Excuses to Drink
How do excuses and addictive thinking affect your recovery?
“I am absolutely powerless to control my use . . . maybe.” This is just one example of addictive thinking, or excuses that can cause you to relapse and eventually return to use. Addictive thinking involves a combination of negative attitudes, distorted thinking, and an intense resistance to change. While you were using drugs and/or alcohol, you probably invented all sorts of excuses to deny and justify using while trying to avoid negative consequences.
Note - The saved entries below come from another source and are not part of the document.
EMBL GEMs Alcanivorax pacificus W11 5: Inorganic Ion Transport and Metabolism
Organism: Alcanivorax pacificus W11 5
32 reactions and 31 genes.
The model file names no subsystems; reactions are grouped by the subsystem or pathway that their identifiers have in BiGG, VMH, KEGG or MetaCyc.

1. Arsenate reductase (ASR), EC 1.20.4.1
   Arsenate + 2 Reduced glutathione → Arsenite + Oxidized glutathione + H2O  (cytosol)
   Genes: WP_008738005.1

2. Calcium / sodium antiporter (1:1) (CAt6pp)
   Calcium [cytosol] + Sodium [periplasm] ⇌ Sodium [cytosol] + Calcium [periplasm]
   Genes: WP_008738288.1

3. Chloride transport out via proton antiport (2:1) (periplasm) (CLt3_2pp)
   H+ [cytosol] + 2 Chloride [periplasm] → 2 Chloride [cytosol] + H+ [periplasm]

4. Cuprous Oxidase (Cu+1) (CU1Opp), EC 1.16.3
   4 Cu+ + 4 H+ + O2 → 4 Cu2+ + 2 H2O  (periplasm)
   Genes: WP_052269190.1

5. Copper transport in via permease (no H+) (CU2tpp)
   Cu2+ [periplasm] → Cu2+ [cytosol]

6. Copper (Cu+2) ABC transporter (periplasm) (CU2abcpp), EC 3.6.3.4
   ATP [cytosol] + Cu2+ [cytosol] + H2O [cytosol] → ADP [cytosol] + H+ [cytosol] + Phosphate [cytosol] + Cu2+ [periplasm]
   Genes: WP_041025890.1

7. Enterochelin Esterase (ENTERES), EC 3.1.1
   Enterochelin + 3 H2O → 3 2,3-dihydroxybenzoylserine + 3 H+  (cytosol)

8. FMNH2-dependent monooxygenase (methanesulfonate) (FDMO2), EC 1.14.14.5
   Reduced FMN + Methanesulfonate + O2 → Formaldehyde + FMN + H+ + H2O + Sulfite  (cytosol)

9. Magnesium (+2) transport in via diffusion (MG2tpp)
   Magnesium [periplasm] → Magnesium [cytosol]
   Genes: WP_008737760.1

10. Magnesium (Mg+2) ABC transporter (ubtake, periplasm) (MG2uabcpp), EC 3.6.3.2
   ATP [cytosol] + H2O [cytosol] + Magnesium [periplasm] → ADP [cytosol] + H+ [cytosol] + Magnesium [cytosol] + Phosphate [cytosol]
   Genes: WP_008734577.1 or WP_008738495.1

11. Manganese (Mn+2) transport out via proton antiport (periplasm) (MN2t3pp)
   Mn2+ [cytosol] + H+ [periplasm] → H+ [cytosol] + Mn2+ [periplasm]
   Genes: WP_008736814.1 or WP_041025902.1

12. Molybdate transport via ABC system (periplasm) (MOBDabcpp), EC 3.6.3.29
   ATP [cytosol] + H2O [cytosol] + Molybdate [periplasm] → ADP [cytosol] + H+ [cytosol] + Molybdate [cytosol] + Phosphate [cytosol]
   Genes: (WP_008734184.1 and WP_008734186.1 and WP_008734188.1) or (WP_008739062.1 and WP_008739063.1 and WP_035205565.1) or (WP_008734096.1 and WP_008734097.1 and WP_008734099.1 and WP_008734101.1) or (WP_008734096.1 and WP_008734184.1 and WP_008734186.1 and WP_008734188.1) or (WP_008734184.1 and WP_008734186.1 and WP_008734188.1 and WP_008734190.1)

13. Sodium transport out via proton antiport (cytoplasm to periplasm) (NAt3pp)
   Sodium [cytosol] + H+ [periplasm] → H+ [cytosol] + Sodium [periplasm]
   Genes: WP_008734469.1 or WP_008735574.1

14. Ammonia reversible transport (periplasm) (NH4tpp)
   Ammonium [periplasm] ⇌ Ammonium [cytosol]
   Genes: spontaneous

15. NO transport (diffusion) (NOtpp)
   Nitric oxide [periplasm] ⇌ Nitric oxide [cytosol]
   Genes: spontaneous

16. O2 transport via diffusion (periplasm) (O2tpp)
   O2 [periplasm] ⇌ O2 [cytosol]
   Genes: spontaneous

17. Sulfate transport in via proton symport (periplasm to cytoplasm) (SO4t2pp)
   H+ [periplasm] + Sulfate [periplasm] → H+ [cytosol] + Sulfate [cytosol]
   Genes: WP_008737222.1

18. Sulfate transport via ABC system (periplasm) (SULabcpp), EC 3.6.3.25
   ATP [cytosol] + H2O [cytosol] + Sulfate [periplasm] → ADP [cytosol] + H+ [cytosol] + Phosphate [cytosol] + Sulfate [cytosol]
   Genes: (WP_008734184.1 and WP_008734186.1 and WP_008734188.1) or (WP_008739062.1 and WP_008739063.1 and WP_035205565.1) or (WP_008734096.1 and WP_008734097.1 and WP_008734099.1 and WP_008734101.1) or (WP_008734096.1 and WP_008734184.1 and WP_008734186.1 and WP_008734188.1) or (WP_008734184.1 and WP_008734186.1 and WP_008734188.1 and WP_008734190.1)

19. Thiosulfate transport via ABC system (periplasm) (TSULabcpp), EC 3.6.3.25
   ATP [cytosol] + H2O [cytosol] + Thiosulfate [periplasm] → ADP [cytosol] + H+ [cytosol] + Phosphate [cytosol] + Thiosulfate [cytosol]
   Genes: (WP_008734184.1 and WP_008734186.1 and WP_008734188.1) or (WP_008734096.1 and WP_008734097.1 and WP_008734099.1 and WP_008734101.1) or (WP_008734096.1 and WP_008734184.1 and WP_008734186.1 and WP_008734188.1) or (WP_008734184.1 and WP_008734186.1 and WP_008734188.1 and WP_008734190.1)

20. Cadmium (Cd+2) transport out via proton antiport (periplasm) (CD2t3pp)
   Cadmium [cytosol] + H+ [periplasm] → H+ [cytosol] + Cadmium [periplasm]
   Genes: WP_008736814.1 or WP_041025902.1

21. Cadmium (+2) transport in via permease (no H+) (CD2tpp)
   Cadmium [periplasm] → Cadmium [cytosol]

22. Cobalt (Co+2) transport out via proton antiport (periplasm) (COBALT2t3pp)
   Co2+ [cytosol] + H+ [periplasm] → H+ [cytosol] + Co2+ [periplasm]
   Genes: WP_008736814.1 or WP_041025902.1

23. Cobalt transport in via permease (no H+) (COBALT2tpp)
   Co2+ [periplasm] → Co2+ [cytosol]
   Genes: WP_008737760.1

24. Iron (II) transport via ABC system (periplasm) (FE2abcpp)
   ATP [cytosol] + H2O [cytosol] + Fe2+ [periplasm] → ADP [cytosol] + Fe2+ [cytosol] + H+ [cytosol] + Phosphate [cytosol]
   Genes: WP_008739239.1

25. Iron (Fe+2) transport out via proton antiport (periplasm) (FE2t3pp)
   Fe2+ [cytosol] + H+ [periplasm] → H+ [cytosol] + Fe2+ [periplasm]
   Genes: WP_008736814.1

26. Ferroxidase (FEROpp), EC 1.16.3.1
   4 Fe2+ + 4 H+ + O2 → 4 Fe3+ + 2 H2O  (periplasm)
   Genes: WP_052269190.1

27. Potassium transport in via proton symport (periplasm) (Kt2pp)
   H+ [periplasm] + Potassium [periplasm] → H+ [cytosol] + Potassium [cytosol]
   Genes: WP_008734341.1 or (WP_008734341.1 and WP_008734342.1)

28. Potassium transport out via proton antiport (periplasm) (Kt3pp)
   Potassium [cytosol] + H+ [periplasm] → H+ [cytosol] + Potassium [periplasm]
   Genes: WP_008735574.1 or WP_008737212.1 or WP_008737906.1

29. Nickle (Ni+2) transport out via proton antiport (periplasm) (NI2t3pp)
   Nickel [cytosol] + H+ [periplasm] → H+ [cytosol] + Nickel [periplasm]
   Genes: WP_008736814.1 or WP_041025902.1

30. Nickel (+2) transport in via permease (no H+) (NI2tpp)
   Nickel [periplasm] → Nickel [cytosol]
   Genes: WP_008737760.1

31. Zinc (Zn+2) transport out via proton antiport (periplasm) (ZN2t3pp)
   Zinc [cytosol] + H+ [periplasm] → H+ [cytosol] + Zinc [periplasm]
   Genes: WP_008736814.1 or WP_041025902.1

32. Zinc (Zn+2) transport via ABC system (periplasm) (ZNabcpp), EC 3.6.3.5
   ATP [cytosol] + H2O [cytosol] + Zinc [periplasm] → ADP [cytosol] + H+ [cytosol] + Phosphate [cytosol] + Zinc [cytosol]
   Genes: WP_008734753.1 and WP_008734756.1 and WP_035203802.1

Genes: WP_008738005.1, WP_008738288.1, WP_008736814.1, WP_041025902.1, WP_008737760.1, WP_052269190.1, WP_041025890.1, WP_008739239.1, WP_008734341.1, WP_008734342.1, WP_008735574.1, WP_008737212.1, WP_008737906.1, WP_008734577.1, WP_008738495.1, WP_008734184.1, WP_008734186.1, WP_008734188.1, WP_008739062.1, WP_008739063.1, WP_035205565.1, WP_008734096.1, WP_008734097.1, WP_008734099.1, WP_008734101.1, WP_008734190.1, WP_008734469.1, WP_008737222.1, WP_008734753.1, WP_008734756.1, WP_035203802.1
Organism: Oryza alta
Source: MapMan bin assignment (PLAZA 5.0)

Genes assigned to this bin (6):
GWHGAZTO063075 GWHGAZTO067822 GWHGAZTO006252 GWHGAZTO058598 GWHGAZTO016024 GWHGAZTO011037

MapMan bin: Nutrient uptake > nitrogen assimilation > systemic nitrogen signalling > CEP-receptor kinase (CEPR)
Identifier: 25.1.1.2
Parent terms: is a Nutrient uptake > nitrogen assimilation > systemic nitrogen signalling
Pathway: Homologous recombination - Psychroserpens sp. NJDZ02
KEGG pathway psyn03440
Organism: Psychroserpens sp. NJDZ02 (Prokaryotes > Bacteria > Bacteroidota > Psychroserpens)
Class: Genetic Information Processing > Replication and repair

Homologous recombination (HR) is essential for the accurate repair of DNA double-strand breaks (DSBs), potentially lethal lesions. HR takes place in the late S-G2 phase of the cell cycle and involves the generation of a single-stranded region of DNA, followed by strand invasion, formation of a Holliday junction, DNA synthesis using the intact strand as a template, branch migration and resolution. It is investigated that RecA/Rad51 family proteins play a central role. The breast cancer susceptibility protein Brca2 and the RecQ helicase BLM (Bloom syndrome mutated) are tumor suppressors that maintain genome integrity, at least in part, through HR.

[Genes]
- recJ (E9099_07650): single-stranded-DNA-specific exonuclease RecJ [K07462; EC 3.1.-.-]
- ssb (E9099_05565): single-stranded DNA-binding protein [K03111]
- ssb (E9099_06185): single-stranded DNA-binding protein [K03111]
- recF (E9099_11990): DNA replication and repair protein RecF [K03629]
- recO (E9099_08195): DNA repair protein RecO [K03584]
- recR (E9099_01790): recombination protein RecR [K06187]
- recA (E9099_06580): recombinase RecA [K03553]
- polA (E9099_09085): DNA polymerase I [K02335; EC 2.7.7.7]
- ruvA (E9099_09205): Holliday junction branch migration protein RuvA [K03550]
- ruvC (E9099_08795): crossover junction endodeoxyribonuclease RuvC [K01159; EC 3.1.21.10]
- recG (E9099_13315): ATP-dependent DNA helicase RecG [K03655; EC 5.6.2.4]
- E9099_18420: DNA polymerase III subunit alpha [K02337; EC 2.7.7.7]
- dnaE (E9099_08710): DNA polymerase III subunit alpha [K02337; EC 2.7.7.7]
- dnaN (E9099_14445): DNA polymerase III subunit beta [K02338; EC 2.7.7.7]
- dnaX (E9099_17940): DNA polymerase III subunit gamma/tau [K02343; EC 2.7.7.7]
- holA (E9099_13430): DNA polymerase III subunit delta [K02340; EC 2.7.7.7]
- E9099_06995: DNA polymerase III subunit delta' [K02341; EC 2.7.7.7]
- E9099_18435: DNA polymerase III subunit epsilon [K02342; EC 2.7.7.7]
- E9099_12355: DNA polymerase III subunit epsilon [K02342; EC 2.7.7.7]
- E9099_18900: exonuclease [K02342; EC 2.7.7.7]
- E9099_14665: 3'-5' exonuclease [K02342; EC 2.7.7.7]
- E9099_01765: 3'-5' exonuclease [K02342; EC 2.7.7.7]
- priA (E9099_00390): primosomal protein N' [K04066; EC 5.6.2.4]
RNA processing > RNA modification > adenosine deamination
Triticum dicoccoides, MapMan bin assignment (PLAZA 5.0)

Identifier: 16.5.1
Parent terms: is a RNA processing > RNA modification
Child terms with annotated genes: RNA processing > RNA modification > adenosine deamination > tRNA adenosine deaminase (TAD1) (2); RNA processing > RNA modification > adenosine deamination > TAD2-TAD3 tRNA adenosine deaminase complex (5)

RNA processing > RNA modification > adenosine deamination > tRNA adenosine deaminase (TAD1) (2):
LOC119366500, TRIDC2AG079570

RNA processing > RNA modification > adenosine deamination > TAD2-TAD3 tRNA adenosine deaminase complex (5):
- LOC119301107 (tRNA-specific adenosine deaminase TAD3-like)
- LOC119290677 (tRNA-specific adenosine deaminase TAD2-like)
- LOC119285554 (tRNA-specific adenosine deaminase TAD2-like)
- LOC119276534 (tRNA-specific adenosine deaminase TAD3-like)
- TRIDC4AG057340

These same excuses can threaten your recovery unless you are prepared to recognize them and replace them with the early recovery lessons you learned from the Twelve Steps: you are powerless against addiction, addiction is a disease that requires a spiritual solution, and you don’t have all the answers.
The first step to overcoming addictive thinking is to become honest with yourself. Not an easy task, as you know, but that’s exactly what the Twelve Steps will help you accomplish. With time and your best effort in working each of the Steps, you come to know yourself. In the very first Step, you are asked to accept the idea that your life has become unmanageable—your first venture into self knowledge. Each Step takes you to another level of knowing and accepting yourself. As you develop a healthy relationship with yourself, you prepare yourself to do the same with others. These relationships are the connective tissue that forms your ongoing recovery reality check and support system.